Saturday, May 7, 2011

Caveat Lectores on Labor Union Involvement:

May 7, 2011

Today's installment is from the Introduction to Finding the Forest without Any Trees, the general public employee’s version of The Survivor’s Guide to a Successful Public Sector Union: Fire/Rescue Edition published in 2008.

The original book has been very well received by a relatively small audience. We will release this version soon but we are making it available in serial version to our Caveat Lectores Blog readers now.

During my first sixteen years of involvement with the labor movement, I seldom held elected office in a meaningful way with my home Locals. While the leadership allowed me to work at various positions within Tampa IAFF Local 754 , too many members distrusted me to vote me into a major leadership position. Why they distrusted me was obvious, even to me.

My skills as an external politician were adequate to say the least, but I was arrogant, unforgiving and a terrible internal politician. I openly opposed many of the usual courses of action toward which rank and file members naturally gravitate. In other words, I was a very poor internal politician. It is only the years that have cooled my penchant for speaking when I should listen and learn.

I grudgingly accepted the fact that I was a non-leader. But, I have learned to be an excellent adviser. Read on!

My unacceptable ideas were based on business models learned in a classroom or experienced in business. At 27, when I entered the public sector as a firefighter, I had business experience as well as two degrees in business administration, a rarity in the early 70's fire service. There was a natural tendency among union members and their leaders, for that matter, to distrust anything resembling a management idea; therefore, nearly all my ideas were suspect.

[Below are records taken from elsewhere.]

Relations of Homo sapiens BNIP3 in PhosphoSitePlus, through Pathway Commons

BNIP3 has its phosphorylation controlled by PRKACA [PMID 26102349]; ULK1 [PMID 23209295, 34654847].
selina-4(15),7(11)-diene synthase
Rhea reaction RHEA:54112

Enzyme classification: EC 4.2.3.181, selina-4(15),7(11)-diene synthase
Equation: (2E,6E)-farnesyl diphosphate = selina-4(15),7(11)-diene + diphosphate
Left side:
- (2E,6E)-farnesyl diphosphate [2-trans,6-trans-farnesyl diphosphate(3−)]: CHEBI:175763; formula C15H25O7P2, charge -3; SMILES CC(C)=CCC/C(C)=C/CC/C(C)=C/COP(=O)([O-])OP(=O)([O-])[O-]
Right side:
- selina-4(15),7(11)-diene: CHEBI:138051; formula C15H24, charge 0; SMILES C=C1CCC[C@]2(C)CCC(=C(C)C)C[C@@H]12
- diphosphate [diphosphate(3−)]: CHEBI:33019; formula HO7P2, charge -3; SMILES O=P([O-])([O-])OP(=O)([O-])O
Reaction SMILES (left to right): CC(C)=CCC/C(C)=C/CC/C(C)=C/COP(=O)([O-])OP(=O)([O-])[O-]>>[H][C@@]12CC(=C(C)C)CC[C@@]1(C)CCCC2=C.O=P([O-])([O-])OP(=O)([O-])O
Status: approved, chemically balanced.
Cross-references: MetaCyc RXN-18886; KEGG R11846

Enzymes curated in Swiss-Prot (1 proteins, 1 organisms):
- Streptomyces pristinaespiralis (strain ATCC 25486 / DSM 40338 / CBS 914.69 / JCM 4507 / KCC S-0507 / NBRC 13074 / NRRL 2958 / 5647): SSDG_02809, Selina-4(15),7(11)-diene synthase ((2E,6E)-farnesyl diphosphate cyclizing) (B5HDJ6; experimental; PMID:23307484, PMID:24890698)

Literature: PMID:24890698, PMID:23307484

At one time, this viewpoint frustrated me.

I did not take the ill-advised things that management would attempt to push into the workplace all that personally. To me, management was just what it was. It was their job to run the workplace and the union’s job to look after the welfare of the members.

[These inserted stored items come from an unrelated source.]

MFS transporter, MHS family, dicarboxylic acid transporter PcaT
KEGG ortholog K02625
Symbol: pcaT

## Functional classification
- KEGG Orthology (KO) > Brite Hierarchies > Protein families: signaling and cellular processes > Transporters
- Transporters > Major facilitator superfamily (MFS) > Organic acid transporters > Metabolite:H+ symporter (MHS) family

## Genes in model organisms
- Pseudomonas aeruginosa PAO1: pcaT

## Cross-references
- COG: COG0477
- TC: 2.A.1.6.3
Copper
Oncorhynchus gilae apache, Comparative Toxicogenomics Database, MeSH D003300

Copper results in decreased expression of:
- CHRM1 (PMID 9827057)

My not so original and not necessarily accurate personal opinion was that most of management was either incapable or unwilling to do a good job. Their deficiency just made more work for the union. I was merely trying to figure out how to get what we wanted to the exclusion of really empathizing with the feelings of the members. That was a big mistake.

Some of the ideas that come from management are actually for the good of all, while others are designed to get more while giving less. Let’s face it; we at the union level are looking out for ourselves, just like management and the politicians. They may be greedy and power hungry, but so are we…at least a little. What’s wrong with that?

Today, I recognize the failure of my attempts at leadership as the failure to understand my role as more than a lost soul peering into the forest without any trees. Union leadership is or should be that of an organizer, teacher, administrator, politician, caretaker of the members trust……. There is no priority to this list. All of the functions are equally important.

Cradle to grave service is what the members of any union expect and deserve from their leadership. Allow one branch to wither and the tree in the forest without any trees begins to wither and die as well.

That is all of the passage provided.